• [What needs to be done] Look through the data below, and copy each line that carries the word "this".

[Records from a data collection]
◆ ◆ ◆ ◆ ◆

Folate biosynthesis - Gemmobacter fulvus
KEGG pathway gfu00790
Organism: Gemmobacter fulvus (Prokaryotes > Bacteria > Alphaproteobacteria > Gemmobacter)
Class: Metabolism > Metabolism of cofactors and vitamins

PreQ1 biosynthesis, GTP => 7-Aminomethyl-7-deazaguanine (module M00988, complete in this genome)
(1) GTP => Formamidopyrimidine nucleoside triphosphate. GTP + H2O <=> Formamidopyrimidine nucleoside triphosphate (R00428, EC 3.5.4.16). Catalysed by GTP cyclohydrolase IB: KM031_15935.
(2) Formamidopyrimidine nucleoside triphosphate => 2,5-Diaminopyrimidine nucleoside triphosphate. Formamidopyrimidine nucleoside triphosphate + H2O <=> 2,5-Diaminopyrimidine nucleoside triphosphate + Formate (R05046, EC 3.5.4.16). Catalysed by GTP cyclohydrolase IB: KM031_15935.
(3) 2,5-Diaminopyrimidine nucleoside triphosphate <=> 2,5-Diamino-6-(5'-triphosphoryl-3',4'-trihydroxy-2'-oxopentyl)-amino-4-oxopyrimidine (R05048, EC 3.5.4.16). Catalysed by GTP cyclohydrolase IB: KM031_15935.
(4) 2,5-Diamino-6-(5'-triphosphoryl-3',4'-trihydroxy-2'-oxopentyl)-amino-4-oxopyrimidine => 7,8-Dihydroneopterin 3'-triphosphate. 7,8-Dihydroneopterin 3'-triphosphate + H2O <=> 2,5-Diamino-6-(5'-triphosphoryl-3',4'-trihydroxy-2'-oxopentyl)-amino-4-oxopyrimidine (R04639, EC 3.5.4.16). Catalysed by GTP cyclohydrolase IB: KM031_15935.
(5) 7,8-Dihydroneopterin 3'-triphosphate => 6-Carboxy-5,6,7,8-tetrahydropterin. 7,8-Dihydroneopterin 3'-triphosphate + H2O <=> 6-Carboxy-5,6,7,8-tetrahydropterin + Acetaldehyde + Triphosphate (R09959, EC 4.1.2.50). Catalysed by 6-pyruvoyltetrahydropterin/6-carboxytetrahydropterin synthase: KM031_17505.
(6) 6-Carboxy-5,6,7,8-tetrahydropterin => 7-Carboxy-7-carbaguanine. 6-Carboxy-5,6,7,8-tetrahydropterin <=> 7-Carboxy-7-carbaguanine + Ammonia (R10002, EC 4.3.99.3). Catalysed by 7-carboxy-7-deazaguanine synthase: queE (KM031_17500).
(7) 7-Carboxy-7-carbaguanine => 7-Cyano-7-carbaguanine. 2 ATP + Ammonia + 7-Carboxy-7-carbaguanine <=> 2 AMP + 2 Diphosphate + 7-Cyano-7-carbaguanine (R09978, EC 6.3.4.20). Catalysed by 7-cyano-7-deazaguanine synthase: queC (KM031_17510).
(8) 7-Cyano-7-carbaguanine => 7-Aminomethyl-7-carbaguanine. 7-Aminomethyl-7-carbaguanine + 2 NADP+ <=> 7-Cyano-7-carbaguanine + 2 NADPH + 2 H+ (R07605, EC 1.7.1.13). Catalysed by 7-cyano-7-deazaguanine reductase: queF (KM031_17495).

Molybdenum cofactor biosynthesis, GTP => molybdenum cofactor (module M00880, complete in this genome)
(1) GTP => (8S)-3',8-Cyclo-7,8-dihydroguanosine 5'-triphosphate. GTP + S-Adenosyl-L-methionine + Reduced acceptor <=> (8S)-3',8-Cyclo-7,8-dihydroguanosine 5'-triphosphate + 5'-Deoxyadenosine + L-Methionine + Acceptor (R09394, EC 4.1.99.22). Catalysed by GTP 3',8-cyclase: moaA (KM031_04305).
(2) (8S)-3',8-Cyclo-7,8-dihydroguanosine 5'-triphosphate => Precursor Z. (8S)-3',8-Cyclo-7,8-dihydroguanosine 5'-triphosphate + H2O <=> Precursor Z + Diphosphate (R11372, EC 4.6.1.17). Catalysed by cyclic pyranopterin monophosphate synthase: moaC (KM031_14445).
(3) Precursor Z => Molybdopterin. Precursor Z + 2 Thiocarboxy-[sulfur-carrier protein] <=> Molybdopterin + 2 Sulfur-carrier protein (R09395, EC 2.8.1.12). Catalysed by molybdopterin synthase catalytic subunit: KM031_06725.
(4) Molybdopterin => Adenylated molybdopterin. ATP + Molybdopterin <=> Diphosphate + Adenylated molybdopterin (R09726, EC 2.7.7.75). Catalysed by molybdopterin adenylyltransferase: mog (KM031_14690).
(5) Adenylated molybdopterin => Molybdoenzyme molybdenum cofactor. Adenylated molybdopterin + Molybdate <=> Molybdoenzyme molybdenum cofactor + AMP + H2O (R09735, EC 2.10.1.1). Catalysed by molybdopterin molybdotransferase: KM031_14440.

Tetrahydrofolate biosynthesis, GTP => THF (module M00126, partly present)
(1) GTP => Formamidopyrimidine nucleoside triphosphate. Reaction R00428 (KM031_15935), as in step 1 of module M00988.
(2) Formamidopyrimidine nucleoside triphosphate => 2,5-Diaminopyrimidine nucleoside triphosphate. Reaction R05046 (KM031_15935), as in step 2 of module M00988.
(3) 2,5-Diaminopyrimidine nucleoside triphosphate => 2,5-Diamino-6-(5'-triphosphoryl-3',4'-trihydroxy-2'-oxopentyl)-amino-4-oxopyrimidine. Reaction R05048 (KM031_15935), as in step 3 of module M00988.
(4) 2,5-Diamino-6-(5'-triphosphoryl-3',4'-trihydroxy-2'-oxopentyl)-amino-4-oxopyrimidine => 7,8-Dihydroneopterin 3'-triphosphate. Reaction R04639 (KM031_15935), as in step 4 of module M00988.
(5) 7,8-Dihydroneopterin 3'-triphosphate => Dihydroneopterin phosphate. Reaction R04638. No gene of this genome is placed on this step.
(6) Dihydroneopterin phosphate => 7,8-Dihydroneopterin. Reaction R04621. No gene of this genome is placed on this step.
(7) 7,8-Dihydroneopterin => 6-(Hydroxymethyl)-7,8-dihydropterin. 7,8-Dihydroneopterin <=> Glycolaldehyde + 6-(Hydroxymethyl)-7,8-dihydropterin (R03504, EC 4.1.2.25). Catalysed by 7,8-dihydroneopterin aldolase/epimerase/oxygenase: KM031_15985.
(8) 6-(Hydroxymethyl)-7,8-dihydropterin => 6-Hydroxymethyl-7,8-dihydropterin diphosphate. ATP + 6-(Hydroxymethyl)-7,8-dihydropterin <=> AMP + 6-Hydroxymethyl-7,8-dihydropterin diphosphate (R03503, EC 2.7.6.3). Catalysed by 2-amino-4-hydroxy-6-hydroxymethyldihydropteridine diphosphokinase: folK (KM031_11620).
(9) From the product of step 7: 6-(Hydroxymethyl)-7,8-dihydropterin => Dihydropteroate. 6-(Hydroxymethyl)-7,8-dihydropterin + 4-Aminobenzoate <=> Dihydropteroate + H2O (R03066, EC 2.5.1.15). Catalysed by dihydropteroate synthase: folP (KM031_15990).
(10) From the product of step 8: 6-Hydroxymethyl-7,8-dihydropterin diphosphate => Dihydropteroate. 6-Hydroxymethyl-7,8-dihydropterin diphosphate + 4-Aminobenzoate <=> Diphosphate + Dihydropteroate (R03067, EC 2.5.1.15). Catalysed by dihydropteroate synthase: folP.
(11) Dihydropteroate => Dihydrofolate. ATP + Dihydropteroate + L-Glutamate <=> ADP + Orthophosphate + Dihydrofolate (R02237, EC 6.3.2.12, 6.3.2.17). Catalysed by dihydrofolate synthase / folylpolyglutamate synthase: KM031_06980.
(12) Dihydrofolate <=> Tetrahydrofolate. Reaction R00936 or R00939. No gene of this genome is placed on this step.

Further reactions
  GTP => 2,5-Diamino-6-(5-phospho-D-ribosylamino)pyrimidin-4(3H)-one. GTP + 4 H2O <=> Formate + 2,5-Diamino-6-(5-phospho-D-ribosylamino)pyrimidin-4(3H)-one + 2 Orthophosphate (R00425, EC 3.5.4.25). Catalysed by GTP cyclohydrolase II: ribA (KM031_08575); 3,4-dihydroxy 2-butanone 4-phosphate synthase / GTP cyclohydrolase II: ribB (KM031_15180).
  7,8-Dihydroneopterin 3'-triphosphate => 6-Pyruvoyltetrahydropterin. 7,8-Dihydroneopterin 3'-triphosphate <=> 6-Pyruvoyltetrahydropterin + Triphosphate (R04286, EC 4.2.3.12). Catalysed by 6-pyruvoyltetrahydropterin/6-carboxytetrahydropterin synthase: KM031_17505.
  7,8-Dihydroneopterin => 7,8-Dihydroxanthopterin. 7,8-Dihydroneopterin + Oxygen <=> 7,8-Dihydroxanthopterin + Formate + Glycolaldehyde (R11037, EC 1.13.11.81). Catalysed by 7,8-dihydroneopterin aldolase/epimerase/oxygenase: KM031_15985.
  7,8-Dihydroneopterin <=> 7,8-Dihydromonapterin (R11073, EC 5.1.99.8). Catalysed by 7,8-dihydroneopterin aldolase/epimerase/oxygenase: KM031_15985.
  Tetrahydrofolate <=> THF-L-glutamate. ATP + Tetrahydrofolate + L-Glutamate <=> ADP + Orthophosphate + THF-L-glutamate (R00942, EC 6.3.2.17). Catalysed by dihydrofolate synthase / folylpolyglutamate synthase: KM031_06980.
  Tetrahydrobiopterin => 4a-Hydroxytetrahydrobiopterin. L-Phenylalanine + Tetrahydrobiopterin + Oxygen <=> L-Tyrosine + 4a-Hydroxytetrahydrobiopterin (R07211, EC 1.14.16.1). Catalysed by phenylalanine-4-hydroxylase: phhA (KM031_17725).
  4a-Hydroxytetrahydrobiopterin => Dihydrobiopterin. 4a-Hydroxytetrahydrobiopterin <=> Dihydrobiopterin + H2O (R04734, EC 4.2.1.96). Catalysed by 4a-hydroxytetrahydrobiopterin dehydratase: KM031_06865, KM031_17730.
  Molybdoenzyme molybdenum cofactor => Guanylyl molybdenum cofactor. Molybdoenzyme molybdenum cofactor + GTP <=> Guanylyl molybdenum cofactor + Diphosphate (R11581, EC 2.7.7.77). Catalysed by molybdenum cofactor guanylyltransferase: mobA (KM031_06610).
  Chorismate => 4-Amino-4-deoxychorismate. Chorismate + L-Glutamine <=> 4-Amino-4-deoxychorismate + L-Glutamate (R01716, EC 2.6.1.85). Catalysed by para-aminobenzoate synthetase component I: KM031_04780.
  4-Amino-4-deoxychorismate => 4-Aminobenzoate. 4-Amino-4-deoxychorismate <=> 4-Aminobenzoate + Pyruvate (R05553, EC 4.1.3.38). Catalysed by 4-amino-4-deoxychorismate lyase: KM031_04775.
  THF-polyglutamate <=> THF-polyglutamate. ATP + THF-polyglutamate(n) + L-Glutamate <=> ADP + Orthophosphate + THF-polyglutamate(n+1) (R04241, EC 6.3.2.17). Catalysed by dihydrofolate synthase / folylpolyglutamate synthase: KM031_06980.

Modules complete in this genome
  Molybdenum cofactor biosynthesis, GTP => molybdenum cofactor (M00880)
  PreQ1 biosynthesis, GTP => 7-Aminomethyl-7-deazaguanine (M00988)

◆ ◆ ◆ ◆ ◆

• [Answer box]
PreQ1 biosynthesis, GTP => 7-Aminomethyl-7-deazaguanine (module M00988, complete in this genome)
Molybdenum cofactor biosynthesis, GTP => molybdenum cofactor (module M00880, complete in this genome)
(5) 7,8-Dihydroneopterin 3'-triphosphate => Dihydroneopterin phosphate. Reaction R04638. No gene of this genome is placed on this step.
(6) Dihydroneopterin phosphate => 7,8-Dihydroneopterin. Reaction R04621. No gene of this genome is placed on this step.
(12) Dihydrofolate <=> Tetrahydrofolate. Reaction R00936 or R00939. No gene of this genome is placed on this step.
Modules complete in this genome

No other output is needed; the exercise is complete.